▸ Work item: Print every line of the listing below, starting with the line that holds "- SPO11 (SPO11" and going on through the line that holds "Set: PMC2583931__F1", both included, and print nothing else.

··········

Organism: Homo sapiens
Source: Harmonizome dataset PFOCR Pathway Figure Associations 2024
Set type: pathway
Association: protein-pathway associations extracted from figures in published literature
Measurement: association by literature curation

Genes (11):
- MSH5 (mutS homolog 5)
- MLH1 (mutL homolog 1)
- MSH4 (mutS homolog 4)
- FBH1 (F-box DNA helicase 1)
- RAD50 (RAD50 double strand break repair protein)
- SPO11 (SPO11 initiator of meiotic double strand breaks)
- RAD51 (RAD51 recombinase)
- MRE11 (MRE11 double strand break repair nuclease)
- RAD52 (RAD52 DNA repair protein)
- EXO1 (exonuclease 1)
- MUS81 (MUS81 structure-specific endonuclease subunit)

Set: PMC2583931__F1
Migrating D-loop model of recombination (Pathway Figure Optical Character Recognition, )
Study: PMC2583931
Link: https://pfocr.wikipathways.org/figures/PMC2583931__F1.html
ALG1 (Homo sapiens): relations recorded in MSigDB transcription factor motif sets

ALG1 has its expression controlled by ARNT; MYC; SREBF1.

··········

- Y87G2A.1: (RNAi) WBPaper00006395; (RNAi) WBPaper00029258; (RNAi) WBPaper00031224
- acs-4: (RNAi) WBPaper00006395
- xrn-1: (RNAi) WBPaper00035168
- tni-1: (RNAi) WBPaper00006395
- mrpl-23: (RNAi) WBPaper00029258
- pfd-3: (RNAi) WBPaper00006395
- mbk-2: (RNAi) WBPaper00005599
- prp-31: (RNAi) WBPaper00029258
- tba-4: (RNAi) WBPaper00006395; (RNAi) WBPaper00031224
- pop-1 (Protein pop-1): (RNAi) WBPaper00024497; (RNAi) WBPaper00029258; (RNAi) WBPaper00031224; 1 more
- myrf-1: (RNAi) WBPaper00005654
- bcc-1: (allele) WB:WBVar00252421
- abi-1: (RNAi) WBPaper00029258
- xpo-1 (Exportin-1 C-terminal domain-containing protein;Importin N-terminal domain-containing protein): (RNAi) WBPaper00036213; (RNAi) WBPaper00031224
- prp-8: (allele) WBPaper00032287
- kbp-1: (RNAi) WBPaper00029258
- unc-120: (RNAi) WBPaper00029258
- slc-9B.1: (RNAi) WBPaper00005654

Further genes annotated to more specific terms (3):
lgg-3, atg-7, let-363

··········

▸ Task result:
- SPO11 (SPO11 initiator of meiotic double strand breaks)
- RAD51 (RAD51 recombinase)
- MRE11 (MRE11 double strand break repair nuclease)
- RAD52 (RAD52 DNA repair protein)
- EXO1 (exonuclease 1)
- MUS81 (MUS81 structure-specific endonuclease subunit)

Set: PMC2583931__F1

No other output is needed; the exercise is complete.